L’uragano coronavirus non ha risparmiato nessuno nel settore dell’enogastronomia. Dai ristoranti, costretti a chiudere o a riorganizzarsi perlomeno con servizi d’asporto, a realtà produttrici che hanno dovuto rallentare, se non addirittura sospendere, vendite e tour organizzati volti a far conoscere le eccellenze del proprio territorio.

Proprio di questo abbiamo parlato con Roberta Rocco di Fattoria San Vito, piccola e virtuosa azienda biologica attiva nella produzione di vini naturali IGT Toscana e Olio Extra Vergine di Oliva, situata nel comune diffuso di Calci (Pi), ai piedi del Monte Pisano. Sia il vigneto che l’uliveto della Fattoria sono gestiti da Matteo Piccioli, ex libraio che nel 2011 ha deciso di cambiare vita prendendo in mano le redini dell’azienda di famiglia. La sua mission è seguire la filosofia dei vignaioli naturali, producendo quindi uve biologiche coltivate senza ricorrere a sostanze chimiche di sintesi e senza l’impiego di organismi geneticamente modificati. 

Come cambia la vita e il lavoro di una cantina dopo due mesi di lockdown?
“Con la chiusura abbiamo dovuto reinventarci, trovare il modo di rimanere vicini ai nostri clienti e avere un’entrata che seppur minima potesse aiutarci a sostenere il nostro lavoro che, nel frattempo, in vigna e in cantina, non si è mai fermato. Abbiamo iniziato a consegnare vino a domicilio ottenendo una buona risposta, permettendoci di conoscere (virtualmente) nuove persone ed ampliare il giro dei clienti. Purtroppo le attività di ristorazione si sono fermate ed il periodo risulta difficile per tutta la filiera. Oltre agli ordini bloccati abbiamo anche perso le prenotazioni per l’estate; la nostra Fattoria si trova a poche centinaia di metri dalla Certosa Monumentale di Pisa e molti turisti approfittano della visita per prenotare un wine tour con degustazione in vigna. Adesso stiamo finalmente per riaprire, in totale sicurezza, le passeggiate in vigna con degustazione”.

Come ha influito per voi l’annullamento di eventi legati al vino e all’olio?
“Non abbiamo potuto partecipare a delle fiere di settore a cui tenevamo molto, le degustazioni sono state annullate; più che una perdita economica per noi si tratta di una perdita umana, di mancati incontri con i clienti, con gli amici, con i vignaioli. Ci auguriamo di poter presto rimediare”.

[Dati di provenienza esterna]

Folate biosynthesis in Anaerococcus hydrogenalis
Subsystem of 33029.14 (emmamglass/ProbioticsAndWomensHealth), a genome-scale metabolic model of Anaerococcus hydrogenalis. It holds 6 reactions and 4 genes.
The model file names no subsystems; reactions are grouped by the subsystem or pathway that their identifiers have in BiGG, VMH, KEGG or MetaCyc.

reaction | equation | compartment | EC | gene rule | PMID
Molybdenum Cofactor Biosynthesis Protein 1 | H2O + GTP -> 8-amino-2,12,12-trihydroxy-4,4a,5a,6,9,10,11,11a,12,12a-decahydro-[1,3,2]dioxaphosphinino[4',5':5,6]pyrano[3,2-g]pteridine 2-oxide + PPi + H+ | cytosol | 4.1.99.18 | gac:GACE_1676 or vaf:D1115_06460 | -
7,8-dihydrofolate synthetase | Dihydropteroate + ATP + L-Glutamate -> ADP + Phosphate + H+ + Dihydrofolate | cytosol | 6.3.2.12, 6.3.2.17 | apr:Apre_1051 | -
Gtp 8,9-Hydrolase | H2O + GTP -> Formamidopyrimidine nucleoside triphosphate + H+ | cytosol | 3.5.4.16 | fva:FV113G1_34140 | -
Formamidopyrimidine Nucleoside Triphosphate Amidohydrolase | H2O + Formamidopyrimidine nucleoside triphosphate <-> 2,5-Diaminopyrimidine nucleoside triphosphate + Formate + H+ | cytosol | 3.5.4.16 | fva:FV113G1_34140 | -
2,5-Diaminopyrimidine Nucleoside Triphosphate Mutase | 2,5-Diaminopyrimidine nucleoside triphosphate <-> 2,5-Diamino-6-(5'-triphosphoryl-3',4'-trihydroxy-2'-oxopentyl)- amino-4-oxopyrimidine | cytosol | 3.5.4.16 | fva:FV113G1_34140 | -
2-Amino-4-Hydroxy-6-(Erythro-1,2,3-Trihydroxypropyl) Dihydropteridine Triphosphate Hydrolase | 2,5-Diamino-6-(5'-triphosphoryl-3',4'-trihydroxy-2'-oxopentyl)- amino-4-oxopyrimidine -> 7,8-Dihydroneopterin 3'-triphosphate + H2O | cytosol | 3.5.4.16 | fva:FV113G1_34140 | -

Genes: gac:GACE_1676, vaf:D1115_06460, apr:Apre_1051, fva:FV113G1_34140
Alginate biosynthesis in an organism or community that the file does not name
Subsystem of SRR9205686.asm1 (Gibbons-Lab/2021_microbiome_course_data), a genome-scale metabolic model of an organism or community that the file does not name. It holds 4 reactions and 2 genes.
The model file names no subsystems; reactions are grouped by the subsystem or pathway that their identifiers have in BiGG, VMH, KEGG or MetaCyc.

1. GDP mannose 6 dehydrogenase (GDPMANNDH)
   GDP-D-mannose + H2O + 2 NAD+ => GDP D mannuronate + 3 H+ + 2 NADH  (cytosol)
   Genes: k141_79_18

2. Prealginate biosynthesis from KT2440 (PALGSKT)
   5 GDP D mannuronate [cytosol] + H2O [cytosol] => 5 GDP [cytosol] + 5 H+ [periplasm] + Prealginate KT2440 beta 1 4 linked copolymers of beta D mannuronic acid 5 units [periplasm]

3. O Acetylation of Alginate  5 units   acetyl coa dependent (ALGAC5)
   5 Acetyl-CoA [cytosol] + Prealginate KT2440 beta 1 4 linked copolymers of beta D mannuronic acid 5 units [periplasm] => Alginate 5 units of D mannuronate completelly acetylated [periplasm] + 5 CoA [cytosol]
   Genes: k141_75_107

4. Alginate secretion  AlgE dependent (ALGSex6)
   Alginate 5 units of D mannuronate completelly acetylated [periplasm] => Alginate 5 units of D mannuronate completelly acetylated [extracellular space]

Genes: k141_75_107, k141_79_18
[Reaction sequence 73]
1. Heparan sulfate <=> (GlcA)2 (GlcN)1 (GlcNAc)1 (LIdoA)1 (S)4. Heparan sulfate + H2O <=> Heparan sulfate + G13034 (R07811, EC 3.2.1.166). Catalysed by heparanase: HPSE (104473092).
2. (GlcA)2 (GlcN)1 (GlcNAc)1 (LIdoA)1 (S)4 <=> (GlcA)2 (GlcN)1 (GlcNAc)1 (LIdoA)1 (S)3. G13034 + H2O <=> G13035 + Sulfate (R07812, EC 3.1.6.13). Catalysed by iduronate 2-sulfatase: IDS (104475812).
3. (GlcA)2 (GlcN)1 (GlcNAc)1 (LIdoA)1 (S)3 <=> (GlcA)2 (GlcN)1 (GlcNAc)1 (S)3. G13035 + H2O <=> G13036 + L-Iduronic acid (R07813, EC 3.2.1.76). Catalysed by L-iduronidase: IDUA (104474032).
4. (GlcA)2 (GlcN)1 (GlcNAc)1 (S)3 <=> (GlcA)2 (GlcN)1 (GlcNAc)1 (S)2. Reaction R07814. No gene of this genome is placed on this step.
5. (GlcA)2 (GlcN)1 (GlcNAc)1 (S)2 <=> (GlcA)2 (GlcNAc)2 (S)2. Acetyl-CoA + G13037 <=> CoA + G13038 (R07815, EC 2.3.1.78). Catalysed by heparan-alpha-glucosaminide N-acetyltransferase: HGSNAT (104486202).
6. (GlcA)2 (GlcNAc)2 (S)2 <=> (GlcA)2 (GlcNAc)1 (S)2. Reaction R07816. No gene of this genome is placed on this step.
7. (GlcA)2 (GlcNAc)1 (S)2 <=> (GlcA)2 (GlcNAc)1 (S)1. Reaction R07817. No gene of this genome is placed on this step.
8. (GlcA)2 (GlcNAc)1 (S)1 <=> (GlcA)1 (GlcNAc)1 (S)1. Reaction R07818. No gene of this genome is placed on this step.
9. (GlcA)1 (GlcNAc)1 (S)1 <=> (GlcA)1 (GlcNAc)1. G09660 + H2O <=> G02632 + Sulfate (R07819, EC 3.1.6.14). Catalysed by N-acetylglucosamine-6-sulfatase: GNS.

[Reaction sequence 74]
1. Pregnenolone <=> 17alpha-Hydroxypregnenolone. Reaction R03783 (CYP17A1), as in step 1 of reaction sequence 13.
2. 17alpha-Hydroxypregnenolone <=> 17alpha-Hydroxyprogesterone. 17alpha-Hydroxypregnenolone + NAD+ <=> 17alpha-Hydroxyprogesterone + NADH + H+ (R03327, EC 1.1.1.145, 5.3.3.1). Catalysed by 3beta-hydroxy-Delta5-steroid dehydrogenase / steroid Delta-isomerase: 104476511.
3. 17alpha-Hydroxyprogesterone <=> 5alpha-Pregnan-17alpha-ol-3,20-dione. 5alpha-Pregnan-17alpha-ol-3,20-dione + NADP+ <=> 17alpha-Hydroxyprogesterone + NADPH + H+ (R13215, EC 1.3.1.22). Catalysed by 3-oxo-5-alpha-steroid 4-dehydrogenase 1: SRD5A1.
4. 5alpha-Pregnan-17alpha-ol-3,20-dione <=> 5alpha-Pregnane-3alpha,17alpha-diol-20-one. Reaction R13216 or R13217. No gene of this genome is placed on this step.
5. 5alpha-Pregnane-3alpha,17alpha-diol-20-one <=> Androsterone. 5alpha-Pregnane-3alpha,17alpha-diol-20-one + [Reduced NADPH---hemoprotein reductase] + Oxygen <=> Androsterone + Acetate + [Oxidized NADPH---hemoprotein reductase] + H2O (R13218, EC 1.14.14.32). Catalysed by steroid 17alpha-monooxygenase / 17alpha-hydroxyprogesterone deacetylase: CYP17A1.
6. Androsterone <=> Androstan-3alpha,17beta-diol. Androsterone + NADPH + H+ <=> Androstan-3alpha,17beta-diol + NADP+ (R13219, EC 1.1.1.64). Catalysed by testosterone 17beta-dehydrogenase (NADP+): HSD17B3.
7. Androstan-3alpha,17beta-diol <=> Dihydrotestosterone. Reaction R04330 or R08963. No gene of this genome is placed on this step.

[Reaction sequence 75]
1. Uracil <=> 5,6-Dihydrouracil. Reaction R00978 or R00977. No gene of this genome is placed on this step.
2. 5,6-Dihydrouracil <=> 3-Ureidopropionate. 5,6-Dihydrouracil + H2O <=> 3-Ureidopropionate (R02269, EC 3.5.2.2). Catalysed by dihydropyrimidinase: DPYS (104483392).
3. 3-Ureidopropionate <=> beta-Alanine. 3-Ureidopropionate + H2O <=> beta-Alanine + CO2 + Ammonia (R00905, EC 3.5.1.6). Catalysed by beta-ureidopropionase: UPB1 (104482326).
4. New starting compound: Thymine <=> (R)-5,6-Dihydrothymine. Reaction R01415 or R11026. No gene of this genome is placed on this step.
5. (R)-5,6-Dihydrothymine <=> (R)-3-Ureidoisobutyrate. (R)-5,6-Dihydrothymine + H2O <=> (R)-3-Ureidoisobutyrate (R03055, EC 3.5.2.2). Catalysed by dihydropyrimidinase: DPYS.
6. (R)-3-Ureidoisobutyrate <=> (R)-3-Amino-2-methylpropanoate. (R)-3-Ureidoisobutyrate + H2O <=> (R)-3-Amino-2-methylpropanoate + CO2 + Ammonia (R04666, EC 3.5.1.6). Catalysed by beta-ureidopropionase: UPB1.

[Reaction sequence 76]
1. L-Tyrosine <=> 3,4-Dihydroxy-L-phenylalanine. L-Tyrosine + Oxygen <=> 3,4-Dihydroxy-L-phenylalanine + H2O (R00731, EC 1.14.18.1). Catalysed by tyrosinase: TYR (104473847). Alternatively: Tetrahydrobiopterin + L-Tyrosine + Oxygen <=> 3,4-Dihydroxy-L-phenylalanine + Dihydrobiopterin + H2O (R01815, EC 1.14.16.2). Catalysed by tyrosine 3-monooxygenase: TH (104484559).
2. 3,4-Dihydroxy-L-phenylalanine <=> Dopamine. 3,4-Dihydroxy-L-phenylalanine <=> Dopamine + CO2 (R02080, EC 4.1.1.28). Catalysed by aromatic-L-amino-acid/L-tryptophan decarboxylase: DDC (104486896).
3. Dopamine <=> L-Noradrenaline. Dopamine + 2 Ascorbate + Oxygen <=> L-Noradrenaline + 2 Monodehydroascorbate + H2O (R02535, EC 1.14.17.1). Catalysed by dopamine beta-monooxygenase: DBH (104487171).
4. L-Noradrenaline <=> L-Adrenaline. Reaction R02533. No gene of this genome is placed on this step.

[Reaction sequence 77]
1. GMP <=> Guanosine. GMP + H2O <=> Guanosine + Orthophosphate (R01227, EC 3.1.3.5). Catalysed by 5'-nucleotidase: NT5M, NT5C, 104483004, NT5C1A, NT5C2, NT5C1B; 5'-nucleotidase: NT5E.
2. Guanosine <=> Guanine. Guanosine + Orthophosphate <=> Guanine + alpha-D-Ribose 1-phosphate (R02147, EC 2.4.2.1). Catalysed by purine-nucleoside phosphorylase: PNP; purine-nucleoside/S-methyl-5'-thioadenosine phosphorylase / adenosine deaminase: LACC1.
3. Guanine <=> Xanthine. Reaction R01676. No gene of this genome is placed on this step.
4. Xanthine <=> Urate. Reaction R02103 (XDH), as in step 7 of reaction sequence 7. Alternatively: Reaction R02107 (XDH), as in step 7 of reaction sequence 7.
Tetrahydromonapterin Biosynthesis (SMP0470901)

Organism: Prevotella denticola DSM 20614 = JCM 13449
Category: Metabolite Pathway / Metabolic
Propagated by homology from SMP0002057

Description:
This pathway demonstrates the biosynthesis of tetrahydromonapterin in E.coli. However, it is still unclear about biological role of tetrahydromonapterin. GTP cyclohydrolase 1 generates formic acid and 7,8-dihydroneopterin 3'-triphosphate with cofactor GTP and water. 7,8-dihydroneopterin 3'-triphosphate is converted to dihydromonapterin-triphosphate by d-erythro-7,8-dihydroneopterin triphosphate epimerase (folX). Later, dihydromonapterin-triphosphate is hydroxylated to dihydromethysticin, and eventually form tetrahydromonapterin via dihydromonapterin reductase (folM) with cofactor NADPH.
One subsystem of AGORA2 Streptococcus pneumoniae MNZ14, a genome-scale metabolic model of Streptococcus pneumoniae MNZ14, version 2.01: 13 reactions and 8 genes.

1. 5-deoxyadenosine nuclosidase
   5-Deoxyadenosine + H2O -> 5-deoxyribose + Adenine  (cytosol)

2. Adenosylmethionine Decarboxylase, EC 4.1.1.50
   S-Adenosyl-L-methionine + H+ -> S-Adenosylmethioninamine + CO2  (cytosol)

3. Arginine deiminase, EC 3.5.3.6
   L-arginine + H2O -> L-citrulline + Ammonium  (cytosol)

4. arginine decarboxylase, EC 4.1.1.19
   L-arginine + H+ -> agmatinium(2+) + CO2  (cytosol)
   Genes: SP4UMMC_RS0101915

5. Agmantine deiminase, EC 3.5.3.12
   agmatinium(2+) + H2O -> N-Carbamoylputrescine + Ammonium  (cytosol)
   Genes: SP4UMMC_RS0101895

6. Carbamate kinase, EC 2.7.2.2
   ATP + CO2 + Ammonium <-> ADP + Carbamoyl phosphate + 2 H+  (cytosol)

7. L-Erythro-4-Hydroxyglutamate:2-Oxoglutarate Aminotransferase, EC 2.6.1.1
   2-Oxoglutarate + erythro-4-hydroxy-L-glutamate(1-) -> 4-hydroxy-2-oxoglutarate(2-) + L-glutamate  (cytosol)
   Genes: SP4UMMC_RS0106920 or SP4UMMC_RS0106065

8. glutamate 5-kinase, EC 2.7.2.11
   ATP + L-glutamate -> ADP + L-Glutamate 5-phosphate  (cytosol)
   Genes: 1315308.3.370.peg

9. Glutamate-5-semialdehyde dehydrogenase, reversible, EC 1.2.1.41
   L-Glutamate 5-phosphate + H+ + NADPH <-> L-Glutamate 5-semialdehyde + NADP+ + phosphate  (cytosol)
   Genes: 1315308.3.369.peg

10. methylthioadenosine nucleosidase, EC 3.2.2.16
   5-Methylthioadenosine + H2O -> 5-Methylthio-D-ribose + Adenine  (cytosol)
   Genes: SP4UMMC_RS0108775 and SP4UMMC_RS0108775

11. ornithine transaminase, EC 2.6.1.13
   2-Oxoglutarate + Ornithine -> L-Glutamate 5-semialdehyde + L-glutamate  (cytosol)

12. L-ProlineNADP+ 5-oxidoreductase, EC 1.5.1.2
   NADP+ + L-proline <-> 1-Pyrroline-5-carboxylate + 2 H+ + NADPH  (cytosol)
   Genes: SP4UMMC_RS0101840

13. L-ProlineNAD+ 5-Oxidoreductase, EC 1.5.1.2, 1.5.99.8
   NAD+ + L-proline -> 1-Pyrroline-5-carboxylate + 2 H+ + NADH  (cytosol)
   Genes: SP4UMMC_RS0101840

Genes: SP4UMMC_RS0101895, SP4UMMC_RS0101915, SP4UMMC_RS0106920, SP4UMMC_RS0106065, 1315308.3.369.peg, 1315308.3.370.peg, SP4UMMC_RS0108775, SP4UMMC_RS0101840

Subsystem: Arginine and proline metabolism
[Modules complete in this genome]
* Adenine ribonucleotide biosynthesis, IMP => ADP,ATP (M00049)
* Guanine ribonucleotide biosynthesis, IMP => GDP,GTP (M00050)
* Pyrimidine ribonucleotide biosynthesis, UMP => UDP/UTP,CDP/CTP (M00052)
* Deoxyribonucleotide biosynthesis, ADP/GDP/CDP/UDP => dATP/dGTP/dCTP/dUTP (M00053)
* Pyrimidine deoxyribonucleotide biosynthesis, UDP => dTTP (M00938)
* Guanine ribonucleotide degradation, GMP => Urate (M00959)
* Adenine ribonucleotide degradation, AMP => Urate (M00958)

Ci sono state occasioni di organizzare assaggi virtuali per rimanere in contatto con il vostro pubblico e con gli esperti di settore?
“Cerchiamo di essere sempre presenti sui nostri canali social (Facebook e Instagram) ma la degustazione virtuale non è nelle nostre corde. Abbiamo bisogno della presenza fisica di altre persone e della condivisione veritiera dell’esperienza”.

Quali sono le principali peculiarità del vostro Olio Extra Vergine?
“Il nostro olio extravergine biologico è ottenuto da olive delle varietà Frantoio, Leccino, Moraiolo. Abbiamo circa 1.500 piante e gli oliveti terrazzati, edificati a partire dal seicento, rendono ancora oggi necessarie le tradizionali operazioni di raccolta manuale. Le olive vengono portate in frantoio entro poche ore dalla raccolta e spremute a freddo per preservarne le qualità organolettiche. L’olio appena franto è di colore verde più o meno intenso in funzione del grado di maturità delle olive, ha un sapore piccante, con un certo grado di amaro. La nostra azienda è, inoltre, parte della Strada dell’Olio dei Monti Pisani che coinvolge ben cinque Comuni”.